Stored items

******************************

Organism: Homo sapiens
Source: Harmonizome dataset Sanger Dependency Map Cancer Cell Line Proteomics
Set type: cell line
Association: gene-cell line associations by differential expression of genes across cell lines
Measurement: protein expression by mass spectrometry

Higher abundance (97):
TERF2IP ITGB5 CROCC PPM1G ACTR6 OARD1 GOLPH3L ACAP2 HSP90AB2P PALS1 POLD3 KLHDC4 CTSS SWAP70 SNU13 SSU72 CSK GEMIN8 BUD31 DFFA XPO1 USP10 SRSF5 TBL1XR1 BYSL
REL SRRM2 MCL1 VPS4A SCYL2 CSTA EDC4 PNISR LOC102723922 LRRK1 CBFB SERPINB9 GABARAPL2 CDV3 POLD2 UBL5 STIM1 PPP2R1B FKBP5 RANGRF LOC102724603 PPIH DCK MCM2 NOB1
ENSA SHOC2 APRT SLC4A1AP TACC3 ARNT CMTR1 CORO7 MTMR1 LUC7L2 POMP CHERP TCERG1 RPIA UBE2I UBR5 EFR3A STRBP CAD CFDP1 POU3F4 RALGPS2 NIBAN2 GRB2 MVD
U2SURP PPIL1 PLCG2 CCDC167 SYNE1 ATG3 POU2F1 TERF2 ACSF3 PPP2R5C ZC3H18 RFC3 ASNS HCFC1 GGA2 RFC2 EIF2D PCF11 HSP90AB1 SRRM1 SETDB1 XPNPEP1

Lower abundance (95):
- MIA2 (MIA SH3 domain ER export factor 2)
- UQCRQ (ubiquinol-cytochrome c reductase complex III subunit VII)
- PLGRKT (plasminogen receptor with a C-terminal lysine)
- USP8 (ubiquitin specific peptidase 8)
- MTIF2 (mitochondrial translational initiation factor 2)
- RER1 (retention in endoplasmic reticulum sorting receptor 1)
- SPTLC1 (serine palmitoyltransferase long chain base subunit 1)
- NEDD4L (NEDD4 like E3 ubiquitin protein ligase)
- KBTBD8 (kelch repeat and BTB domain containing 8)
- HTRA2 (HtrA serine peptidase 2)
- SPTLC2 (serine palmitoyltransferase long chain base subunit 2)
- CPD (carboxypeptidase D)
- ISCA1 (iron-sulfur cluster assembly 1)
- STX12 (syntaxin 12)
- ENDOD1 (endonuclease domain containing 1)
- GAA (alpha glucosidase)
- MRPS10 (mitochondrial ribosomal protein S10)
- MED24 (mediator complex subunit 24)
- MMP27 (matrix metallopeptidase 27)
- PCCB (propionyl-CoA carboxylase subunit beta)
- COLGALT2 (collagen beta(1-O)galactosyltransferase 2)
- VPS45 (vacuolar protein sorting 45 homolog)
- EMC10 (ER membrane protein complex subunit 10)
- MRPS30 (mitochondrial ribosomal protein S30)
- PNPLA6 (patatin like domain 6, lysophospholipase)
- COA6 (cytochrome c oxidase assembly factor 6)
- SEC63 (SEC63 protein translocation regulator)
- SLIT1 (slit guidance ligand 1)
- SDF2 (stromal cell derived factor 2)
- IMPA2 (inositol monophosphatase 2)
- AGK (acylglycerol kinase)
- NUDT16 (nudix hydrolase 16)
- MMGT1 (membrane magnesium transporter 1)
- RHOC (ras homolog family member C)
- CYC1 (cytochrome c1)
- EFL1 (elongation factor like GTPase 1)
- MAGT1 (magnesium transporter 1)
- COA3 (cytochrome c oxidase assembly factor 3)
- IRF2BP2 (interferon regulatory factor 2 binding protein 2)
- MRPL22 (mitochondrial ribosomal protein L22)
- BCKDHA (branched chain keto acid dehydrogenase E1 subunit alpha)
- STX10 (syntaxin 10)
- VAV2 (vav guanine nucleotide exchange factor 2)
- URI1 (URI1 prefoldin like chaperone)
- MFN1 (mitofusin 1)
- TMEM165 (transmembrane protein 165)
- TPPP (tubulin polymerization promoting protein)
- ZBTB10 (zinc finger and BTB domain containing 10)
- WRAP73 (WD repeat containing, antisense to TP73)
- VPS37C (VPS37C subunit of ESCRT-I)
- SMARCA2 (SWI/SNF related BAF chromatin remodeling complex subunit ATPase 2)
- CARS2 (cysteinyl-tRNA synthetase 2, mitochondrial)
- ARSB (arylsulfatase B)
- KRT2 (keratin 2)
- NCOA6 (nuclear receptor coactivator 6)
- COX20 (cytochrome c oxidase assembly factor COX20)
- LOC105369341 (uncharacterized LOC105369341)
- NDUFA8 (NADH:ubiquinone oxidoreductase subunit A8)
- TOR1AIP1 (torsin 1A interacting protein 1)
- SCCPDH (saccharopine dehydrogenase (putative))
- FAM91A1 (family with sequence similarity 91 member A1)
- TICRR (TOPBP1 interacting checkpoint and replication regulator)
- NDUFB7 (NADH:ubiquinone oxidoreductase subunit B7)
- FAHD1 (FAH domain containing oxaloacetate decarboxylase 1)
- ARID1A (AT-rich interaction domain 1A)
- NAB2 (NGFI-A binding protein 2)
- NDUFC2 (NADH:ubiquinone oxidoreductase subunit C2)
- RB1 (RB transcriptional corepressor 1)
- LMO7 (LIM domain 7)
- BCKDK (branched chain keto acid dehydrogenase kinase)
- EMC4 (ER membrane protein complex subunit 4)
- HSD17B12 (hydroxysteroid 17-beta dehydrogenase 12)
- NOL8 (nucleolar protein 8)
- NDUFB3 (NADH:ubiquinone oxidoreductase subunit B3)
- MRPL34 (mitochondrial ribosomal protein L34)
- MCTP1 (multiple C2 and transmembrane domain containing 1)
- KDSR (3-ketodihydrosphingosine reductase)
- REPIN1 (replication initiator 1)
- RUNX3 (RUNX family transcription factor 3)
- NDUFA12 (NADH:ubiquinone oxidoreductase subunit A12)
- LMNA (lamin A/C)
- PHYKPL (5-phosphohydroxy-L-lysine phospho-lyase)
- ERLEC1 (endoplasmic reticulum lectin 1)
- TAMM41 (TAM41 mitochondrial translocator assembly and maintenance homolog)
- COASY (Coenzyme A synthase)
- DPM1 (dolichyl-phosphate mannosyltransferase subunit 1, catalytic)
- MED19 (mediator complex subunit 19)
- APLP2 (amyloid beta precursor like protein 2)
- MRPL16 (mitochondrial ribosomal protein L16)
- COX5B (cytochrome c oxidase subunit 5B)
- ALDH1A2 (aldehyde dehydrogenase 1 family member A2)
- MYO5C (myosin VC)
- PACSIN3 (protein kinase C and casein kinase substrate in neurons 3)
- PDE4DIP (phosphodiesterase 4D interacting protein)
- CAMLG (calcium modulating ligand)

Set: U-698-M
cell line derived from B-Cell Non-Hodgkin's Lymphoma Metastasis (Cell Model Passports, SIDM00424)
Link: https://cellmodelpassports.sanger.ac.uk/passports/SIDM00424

******************************

_What to work on_
Only the lines with the string "mediator" are wanted; pick them out of the records above and copy them.

_Written solution_
- MED24 (mediator complex subunit 24)
- MED19 (mediator complex subunit 19)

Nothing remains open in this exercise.